Grouping the terms with even and odd exponents together, we get:

Step-by-step explanation:

We can use Maclaurin's theorem to expand the function$\sin(ax)$ as a power series:

$\sin(ax) = \sum_{n=0}^\infty \frac{f^{(n)}(0)}{n!} x^n$

where $f(x) = \sin(ax)$ and $f^{(n)}(x)$ denotes the $n$ th derivative of $f(x)$ with respect to $x$.

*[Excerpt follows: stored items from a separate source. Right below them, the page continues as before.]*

GMP biosynthesis in Cryptococcus neoformans (strain H99 / ATCC 208821 / CBS 10515 / FGSC 9487) (Cryptococcus neoformans var. grubii serotype A)

Class: Purine metabolism

Sub-pathway: GMP from XMP (L-Gln route)
Step 1 of 1: GMP synthase [glutamine-hydrolyzing], gene GUA1, UniProt J9VUY6, EC 6.3.5.2
  XMP + L-glutamine + ATP + H2O = GMP + L-glutamate + AMP + diphosphate + 2 H(+) [RHEA:11680] PMID:28062578
  Cofactors: Mg(2+)
  Regulation: The enzyme is inhibited by ECC1385; although this compound fails to inhibit growth of the organism.
  Location: Cytoplasm, cytosol
  Function: Catalyzes the conversion of xanthine monophosphate (XMP) to GMP in the presence of glutamine and ATP through an adenyl-XMP intermediate.
  Evidence for the pathway: experimental (PMID:28062578)
XMP biosynthesis via salvage pathway in Pectobacterium atrosepticum (strain SCRI 1043 / ATCC BAA-672) (Erwinia carotovora subsp. atroseptica)

Class: Purine metabolism

Sub-pathway: XMP from xanthine
Step 1 of 1: Xanthine-guanine phosphoribosyltransferase, gene gpt (ECA3466), UniProt Q6D1I0, EC 2.4.2.-, 2.4.2.22
  guanine + 5-phospho-alpha-D-ribose 1-diphosphate => GMP + diphosphate [RHEA:25424]
  xanthine + 5-phospho-alpha-D-ribose 1-diphosphate => XMP + diphosphate [RHEA:10800]
  hypoxanthine + 5-phospho-alpha-D-ribose 1-diphosphate => IMP + diphosphate [RHEA:17973]
  Cofactors: Mg(2+)
  Location: Cell inner membrane; Peripheral membrane protein
  Function: Purine salvage pathway enzyme that catalyzes the transfer of the ribosyl-5-phosphate group from 5-phospho-alpha-D-ribose 1-diphosphate (PRPP) to the N9 position of the 6-oxopurines guanine and xanthine to form the corresponding ribonucleotides GMP (guanosine 5'-monophosphate) and XMP (xanthosine 5'-monophosphate), with the release of PPi. To a lesser extent, also acts on hypoxanthine.
  Evidence for the pathway: by sequence model
PpGpp biosynthesis: steps and enzymes across species

Class: Purine metabolism. Curated in 103 organisms.

Sub-pathway: ppGpp from GDP
Step 1 of 1:
- Guanosine-3',5'-bis(diphosphate) 3'-pyrophosphohydrolase (EC 3.1.7.2), 7 proteins: guanosine 3',5'-bis(diphosphate) + H2O = GDP + diphosphate + H(+)
- Probable guanosine-3',5'-bis(diphosphate) 3'-pyrophosphohydrolase (EC 3.1.7.2), 3 proteins: guanosine 3',5'-bis(diphosphate) + H2O = GDP + diphosphate + H(+)
- Bifunctional (p)ppGpp synthase/hydrolase RelA (EC 2.7.6.5, 3.1.7.2), 3 proteins: guanosine 3',5'-bis(diphosphate) + H2O = GDP + diphosphate + H(+); GTP + ATP = guanosine 3'-diphosphate 5'-triphosphate + AMP
- Bifunctional (p)ppGpp synthase/hydrolase SpoT (EC 2.7.6.5, 3.1.7.2), 1 protein: GTP + ATP = guanosine 3'-diphosphate 5'-triphosphate + AMP; guanosine 3',5'-bis(diphosphate) + H2O = GDP + diphosphate + H(+)

Sub-pathway: ppGpp from GTP
Step 1 of 2:
- GTP pyrophosphokinase (EC 2.7.6.5), 19 proteins: GTP + ATP = guanosine 3'-diphosphate 5'-triphosphate + AMP
- Bifunctional (p)ppGpp synthase/hydrolase RelA (EC 2.7.6.5, 3.1.7.2), 3 proteins: guanosine 3',5'-bis(diphosphate) + H2O = GDP + diphosphate + H(+); GTP + ATP = guanosine 3'-diphosphate 5'-triphosphate + AMP
- Probable GTP pyrophosphokinase (EC 2.7.6.5), 2 proteins: GTP + ATP = guanosine 3'-diphosphate 5'-triphosphate + AMP
- Bifunctional (p)ppGpp synthase/hydrolase SpoT (EC 2.7.6.5, 3.1.7.2), 1 protein: GTP + ATP = guanosine 3'-diphosphate 5'-triphosphate + AMP; guanosine 3',5'-bis(diphosphate) + H2O = GDP + diphosphate + H(+)
- GTP pyrophosphokinase YjbM (EC 2.7.6.5), 1 protein: GTP + ATP = guanosine 3'-diphosphate 5'-triphosphate + AMP; GDP + ATP = guanosine 3',5'-bis(diphosphate) + AMP
- GTP pyrophosphokinase YwaC (EC 2.7.6.5), 1 protein: GTP + ATP = guanosine 3'-diphosphate 5'-triphosphate + AMP
Step 2 of 2:
- Guanosine-5'-triphosphate,3'-diphosphate pyrophosphatase (EC 3.6.1.40), 77 proteins: guanosine 3'-diphosphate 5'-triphosphate + H2O = guanosine 3',5'-bis(diphosphate) + phosphate + H(+)
XMP biosynthesis via salvage pathway in Enterobacter sp. (strain 638)

Class: Purine metabolism

Sub-pathway: XMP from xanthine
Step 1 of 1: Xanthine-guanine phosphoribosyltransferase, gene gpt (Ent638_0764), UniProt A4W6X0, EC 2.4.2.-, 2.4.2.22
  guanine + 5-phospho-alpha-D-ribose 1-diphosphate => GMP + diphosphate [RHEA:25424]
  xanthine + 5-phospho-alpha-D-ribose 1-diphosphate => XMP + diphosphate [RHEA:10800]
  hypoxanthine + 5-phospho-alpha-D-ribose 1-diphosphate => IMP + diphosphate [RHEA:17973]
  Cofactors: Mg(2+)
  Location: Cell inner membrane; Peripheral membrane protein
  Function: Purine salvage pathway enzyme that catalyzes the transfer of the ribosyl-5-phosphate group from 5-phospho-alpha-D-ribose 1-diphosphate (PRPP) to the N9 position of the 6-oxopurines guanine and xanthine to form the corresponding ribonucleotides GMP (guanosine 5'-monophosphate) and XMP (xanthosine 5'-monophosphate), with the release of PPi. To a lesser extent, also acts on hypoxanthine.
  Evidence for the pathway: by sequence model
GMP biosynthesis in Aliivibrio salmonicida (strain LFI1238) (Vibrio salmonicida (strain LFI1238))

Class: Purine metabolism

Sub-pathway: GMP from XMP (L-Gln route)
Step 1 of 1: GMP synthase [glutamine-hydrolyzing], gene guaA (VSAL_I0738), UniProt B6EGZ6, EC 6.3.5.2
  XMP + L-glutamine + ATP + H2O = GMP + L-glutamate + AMP + diphosphate + 2 H(+) [RHEA:11680]
  Evidence for the pathway: by sequence model
Pathway: ppGpp biosynthesis
Organism: Mycobacterium tuberculosis (strain CDC 1551 / Oshkosh)

Class: Purine metabolism

Sub-pathway: ppGpp from GDP
Step 1 of 1: Bifunctional (p)ppGpp synthase/hydrolase RelA, gene relA (MT2660), UniProt P9WHG8, EC 2.7.6.5, 3.1.7.2
  guanosine 3',5'-bis(diphosphate) + H2O = GDP + diphosphate + H(+) [RHEA:14253]
  GTP + ATP = guanosine 3'-diphosphate 5'-triphosphate + AMP [RHEA:22088]
  Cofactors: Mg(2+), Mn(2+)
  Function: In eubacteria ppGpp (guanosine 3'-diphosphate 5'-diphosphate) is a mediator of the stringent response that coordinates a variety of cellular activities in response to changes in nutritional abundance. This enzyme catalyzes both the formation of pppGpp, which is then hydrolyzed to form ppGpp, as well as the hydrolysis of ppGpp. RelA is probably a key factor in the pathogenesis of M.tuberculosis as it regulates the intracellular concentrations of (p)ppGpp (By similarity).

Sub-pathway: ppGpp from GTP
Step 1 of 2: Bifunctional (p)ppGpp synthase/hydrolase RelA, gene relA (MT2660), UniProt P9WHG8, EC 2.7.6.5, 3.1.7.2
  guanosine 3',5'-bis(diphosphate) + H2O = GDP + diphosphate + H(+) [RHEA:14253]
  GTP + ATP = guanosine 3'-diphosphate 5'-triphosphate + AMP [RHEA:22088]
  Cofactors: Mg(2+), Mn(2+)
AMP biosynthesis via salvage pathway in Chlamydia abortus (strain DSM 27085 / S26/3) (Chlamydophila abortus)

Class: Purine metabolism

Sub-pathway: AMP from ADP
Step 1 of 1: Adenylate kinase, gene adk (CAB521), UniProt Q5L5W0, EC 2.7.4.3
  AMP + ATP = 2 ADP [RHEA:12973]
  Location: Cytoplasm
  Function: Catalyzes the reversible transfer of the terminal phosphate group between ATP and AMP. Plays an important role in cellular energy homeostasis and in adenine nucleotide metabolism.
  Evidence for the pathway: by sequence model
GMP biosynthesis in Staphylococcus aureus (strain NCTC 8325 / PS 47)

Class: Purine metabolism

Sub-pathway: GMP from XMP (L-Gln route)
Step 1 of 1: GMP synthase [glutamine-hydrolyzing], gene guaA (SAOUHSC_00375), UniProt Q2G0Y6, EC 6.3.5.2
  XMP + L-glutamine + ATP + H2O = GMP + L-glutamate + AMP + diphosphate + 2 H(+) [RHEA:11680]
  Function: Catalyzes the synthesis of GMP from XMP.
  Evidence for the pathway: by sequence model
Organism: Clostridium botulinum (strain Langeland / NCTC 10281 / Type F)

Sub-pathway: AMP from ADP
Step 1 of 1: Adenylate kinase, gene adk (CLI_3642), UniProt A7GJ53, EC 2.7.4.3
  AMP + ATP = 2 ADP [RHEA:12973]
  Location: Cytoplasm
  Evidence for the pathway: by sequence model

Sub-pathway: AMP from adenine
Step 1 of 1: Adenine phosphoribosyltransferase, gene apt (CLI_3119), UniProt A7GHS8, EC 2.4.2.7
  AMP + diphosphate = 5-phospho-alpha-D-ribose 1-diphosphate + adenine [RHEA:16609]
  Location: Cytoplasm
  Function: Catalyzes a salvage reaction resulting in the formation of AMP, that is energically less costly than de novo synthesis.
  Evidence for the pathway: by sequence model

Pathway: AMP biosynthesis via salvage pathway (purine metabolism) in Clostridium botulinum (strain Langeland / NCTC 10281 / Type F).
Pathway: AMP biosynthesis via salvage pathway
Organism: Wolbachia sp. subsp. Brugia malayi (strain TRS)

Class: Purine metabolism

Sub-pathway: AMP from ADP
Step 1 of 1: Adenylate kinase, gene adk (Wbm0321), UniProt Q5GSW4, EC 2.7.4.3
  AMP + ATP = 2 ADP [RHEA:12973]
  Location: Cytoplasm
  Evidence for the pathway: by sequence model
AMP biosynthesis via salvage pathway in Dehalococcoides mccartyi (strain CBDB1)

Class: Purine metabolism

Sub-pathway: AMP from ADP
Step 1 of 1: Adenylate kinase, gene adk (cbdbA459), UniProt Q3ZZQ3, EC 2.7.4.3
  AMP + ATP = 2 ADP [RHEA:12973]
  Location: Cytoplasm
  Evidence for the pathway: by sequence model
Organism: Debaryomyces hansenii (strain ATCC 36239 / CBS 767 / BCRC 21394 / JCM 1990 / NBRC 0083 / IGC 2968) (Yeast) (Torulaspora hansenii)

Sub-pathway: AMP from IMP
Step 1 of 2: Adenylosuccinate synthetase, gene DEHA2C10846g, UniProt Q6BUG5, EC 6.3.4.4
  IMP + L-aspartate + GTP = N(6)-(1,2-dicarboxyethyl)-AMP + GDP + phosphate + 2 H(+) [RHEA:15753]
  Cofactors: Mg(2+)
  Location: Cytoplasm
  Evidence for the pathway: by sequence model

Pathway: AMP biosynthesis via de novo pathway (purine metabolism) in Debaryomyces hansenii (strain ATCC 36239 / CBS 767 / BCRC 21394 / JCM 1990 / NBRC 0083 / IGC 2968) (Yeast) (Torulaspora hansenii).
IMP biosynthesis via de novo pathway in Salmonella paratyphi B (strain ATCC BAA-1250 / SPB7)

Class: Purine metabolism

Sub-pathway: 5-amino-1-(5-phospho-D-ribosyl)imidazole-4-carboxamide from 5-amino-1-(5-phospho-D-ribosyl)imidazole-4-carboxylate
Step 1 of 2: Phosphoribosylaminoimidazole-succinocarboxamide synthase, gene purC (SPAB_00462), UniProt A9N2Z5, EC 6.3.2.6
  5-amino-1-(5-phospho-D-ribosyl)imidazole-4-carboxylate + L-aspartate + ATP = (2S)-2-[5-amino-1-(5-phospho-beta-D-ribosyl)imidazole-4-carboxamido]succinate + ADP + phosphate + 2 H(+) [RHEA:22628]
  Evidence for the pathway: by sequence model

Sub-pathway: 5-formamido-1-(5-phospho-D-ribosyl)imidazole-4-carboxamide from 5-amino-1-(5-phospho-D-ribosyl)imidazole-4-carboxamide (10-formyl THF route)
Step 1 of 1: Bifunctional purine biosynthesis protein PurH, gene purH (SPAB_05166), UniProt A9N0L8, EC 2.1.2.3, 3.5.4.10
  (6R)-10-formyltetrahydrofolate + 5-amino-1-(5-phospho-beta-D-ribosyl)imidazole-4-carboxamide = 5-formamido-1-(5-phospho-D-ribosyl)imidazole-4-carboxamide + (6S)-5,6,7,8-tetrahydrofolate [RHEA:22192]
  IMP + H2O = 5-formamido-1-(5-phospho-D-ribosyl)imidazole-4-carboxamide [RHEA:18445]
  Evidence for the pathway: by sequence model

Sub-pathway: IMP from 5-formamido-1-(5-phospho-D-ribosyl)imidazole-4-carboxamide
Step 1 of 1: Bifunctional purine biosynthesis protein PurH, gene purH (SPAB_05166), UniProt A9N0L8, EC 2.1.2.3, 3.5.4.10
  (6R)-10-formyltetrahydrofolate + 5-amino-1-(5-phospho-beta-D-ribosyl)imidazole-4-carboxamide = 5-formamido-1-(5-phospho-D-ribosyl)imidazole-4-carboxamide + (6S)-5,6,7,8-tetrahydrofolate [RHEA:22192]
  IMP + H2O = 5-formamido-1-(5-phospho-D-ribosyl)imidazole-4-carboxamide [RHEA:18445]
  Evidence for the pathway: by sequence model

Sub-pathway: N(2)-formyl-N(1)-(5-phospho-D-ribosyl)glycinamide from N(1)-(5-phospho-D-ribosyl)glycinamide (formate route)
Step 1 of 1: Formate-dependent phosphoribosylglycinamide formyltransferase, gene purT (SPAB_01286), UniProt A9MUY8, EC 6.3.1.21
  N(1)-(5-phospho-beta-D-ribosyl)glycinamide + formate + ATP => N(2)-formyl-N(1)-(5-phospho-beta-D-ribosyl)glycinamide + ADP + phosphate + H(+) [RHEA:24829]
  Evidence for the pathway: by sequence model
Organism: Xanthomonas campestris pv. campestris (strain ATCC 33913 / DSM 3586 / NCPPB 528 / LMG 568 / P 25)

Member: FAD-dependent urate hydroxylase, gene hpyO (XCC0279), UniProt Q8PDQ6, EC 1.14.13.-, 1.14.13.113
  urate + NADH + O2 + H(+) = 5-hydroxyisourate + NAD(+) + H2O [RHEA:27329] PMID:23760935
  urate + NADPH + O2 + H(+) = 5-hydroxyisourate + NADP(+) + H2O [RHEA:51532] PMID:23760935
  Cofactors: FAD
  Evidence for the pathway: curator inference (PMID:23760935)

Pathway: urate degradation (purine metabolism) in Xanthomonas campestris pv. campestris (strain ATCC 33913 / DSM 3586 / NCPPB 528 / LMG 568 / P 25).
Organism: Finegoldia magna (strain ATCC 29328 / DSM 20472 / WAL 2508) (Peptostreptococcus magnus)

Sub-pathway: AMP from ADP
Step 1 of 1: Adenylate kinase, gene adk (FMG_0176), UniProt B0RZT0, EC 2.7.4.3
  AMP + ATP = 2 ADP [RHEA:12973]
  Location: Cytoplasm
  Evidence for the pathway: by sequence model

Sub-pathway: AMP from adenine
Step 1 of 1: Adenine phosphoribosyltransferase, gene apt (FMG_0397), UniProt B0S0M3, EC 2.4.2.7
  AMP + diphosphate = 5-phospho-alpha-D-ribose 1-diphosphate + adenine [RHEA:16609]
  Location: Cytoplasm
  Function: Catalyzes a salvage reaction resulting in the formation of AMP, that is energically less costly than de novo synthesis.
  Evidence for the pathway: by sequence model

Pathway: AMP biosynthesis via salvage pathway (purine metabolism) in Finegoldia magna (strain ATCC 29328 / DSM 20472 / WAL 2508) (Peptostreptococcus magnus).
Organism: Escherichia coli O45:K1 (strain S88 / ExPEC)

Sub-pathway: 5-amino-1-(5-phospho-D-ribosyl)imidazole from N(2)-formyl-N(1)-(5-phospho-D-ribosyl)glycinamide
Step 2 of 2: Phosphoribosylformylglycinamidine cyclo-ligase, gene purM (ECS88_2671), UniProt B7MHY0, EC 6.3.3.1
  2-formamido-N(1)-(5-O-phospho-beta-D-ribosyl)acetamidine + ATP = 5-amino-1-(5-phospho-beta-D-ribosyl)imidazole + ADP + phosphate + H(+) [RHEA:23032]
  Location: Cytoplasm
  Evidence for the pathway: by sequence model

Sub-pathway: 5-amino-1-(5-phospho-D-ribosyl)imidazole-4-carboxamide from 5-amino-1-(5-phospho-D-ribosyl)imidazole-4-carboxylate
Step 1 of 2: Phosphoribosylaminoimidazole-succinocarboxamide synthase, gene purC (ECS88_2658), UniProt B7MHW9, EC 6.3.2.6
  5-amino-1-(5-phospho-D-ribosyl)imidazole-4-carboxylate + L-aspartate + ATP = (2S)-2-[5-amino-1-(5-phospho-beta-D-ribosyl)imidazole-4-carboxamido]succinate + ADP + phosphate + 2 H(+) [RHEA:22628]
  Evidence for the pathway: by sequence model

Sub-pathway: 5-formamido-1-(5-phospho-D-ribosyl)imidazole-4-carboxamide from 5-amino-1-(5-phospho-D-ribosyl)imidazole-4-carboxamide (10-formyl THF route)
Step 1 of 1: Bifunctional purine biosynthesis protein PurH, gene purH (ECS88_4467), UniProt B7MIZ2, EC 2.1.2.3, 3.5.4.10
  (6R)-10-formyltetrahydrofolate + 5-amino-1-(5-phospho-beta-D-ribosyl)imidazole-4-carboxamide = 5-formamido-1-(5-phospho-D-ribosyl)imidazole-4-carboxamide + (6S)-5,6,7,8-tetrahydrofolate [RHEA:22192]
  IMP + H2O = 5-formamido-1-(5-phospho-D-ribosyl)imidazole-4-carboxamide [RHEA:18445]
  Evidence for the pathway: by sequence model

Sub-pathway: IMP from 5-formamido-1-(5-phospho-D-ribosyl)imidazole-4-carboxamide
Step 1 of 1: Bifunctional purine biosynthesis protein PurH, gene purH (ECS88_4467), UniProt B7MIZ2, EC 2.1.2.3, 3.5.4.10
  (6R)-10-formyltetrahydrofolate + 5-amino-1-(5-phospho-beta-D-ribosyl)imidazole-4-carboxamide = 5-formamido-1-(5-phospho-D-ribosyl)imidazole-4-carboxamide + (6S)-5,6,7,8-tetrahydrofolate [RHEA:22192]
  IMP + H2O = 5-formamido-1-(5-phospho-D-ribosyl)imidazole-4-carboxamide [RHEA:18445]
  Evidence for the pathway: by sequence model

Pathway: IMP biosynthesis via de novo pathway (purine metabolism) in Escherichia coli O45:K1 (strain S88 / ExPEC).
Purine nucleotide biosynthesis in Actinobacillus pleuropneumoniae serotype 3 (strain JL03)

Class: Purine metabolism

Regulator: HTH-type transcriptional repressor PurR, gene purR (APJL_0826), UniProt B0BP99
  Function: Is the main repressor of the genes involved in the de novo synthesis of purine nucleotides, regulating purB, purC, purEK, purF, purHD, purL, purMN and guaBA expression. PurR is allosterically activated to bind its cognate DNA by binding the purine corepressors, hypoxanthine or guanine, thereby effecting transcription repression.
AMP biosynthesis via salvage pathway in Tropheryma whipplei (strain TW08/27) (Whipple's bacillus)

Class: Purine metabolism

Sub-pathway: AMP from ADP
Step 1 of 1: Adenylate kinase, gene adk (TW226), UniProt Q83I60, EC 2.7.4.3
  AMP + ATP = 2 ADP [RHEA:12973]
  Location: Cytoplasm
  Evidence for the pathway: by sequence model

To find the derivatives of $f(x)$, we can use the chain rule:

$f'(x) = a \cos(ax)$

$f''(x) = -a^2 \sin(ax)$

$f'''(x) = -a^3 \cos(ax)$

$\vdots$

$f^{(n)}(x) = (-1)^{n+1} a^n \sin(ax)$

Note that the derivatives of $\sin(ax)$ alternate between $\sin(ax)$ and $\cos(ax)$, with a factor of $a^n$ and a sign of $(-1)^{n+1}$.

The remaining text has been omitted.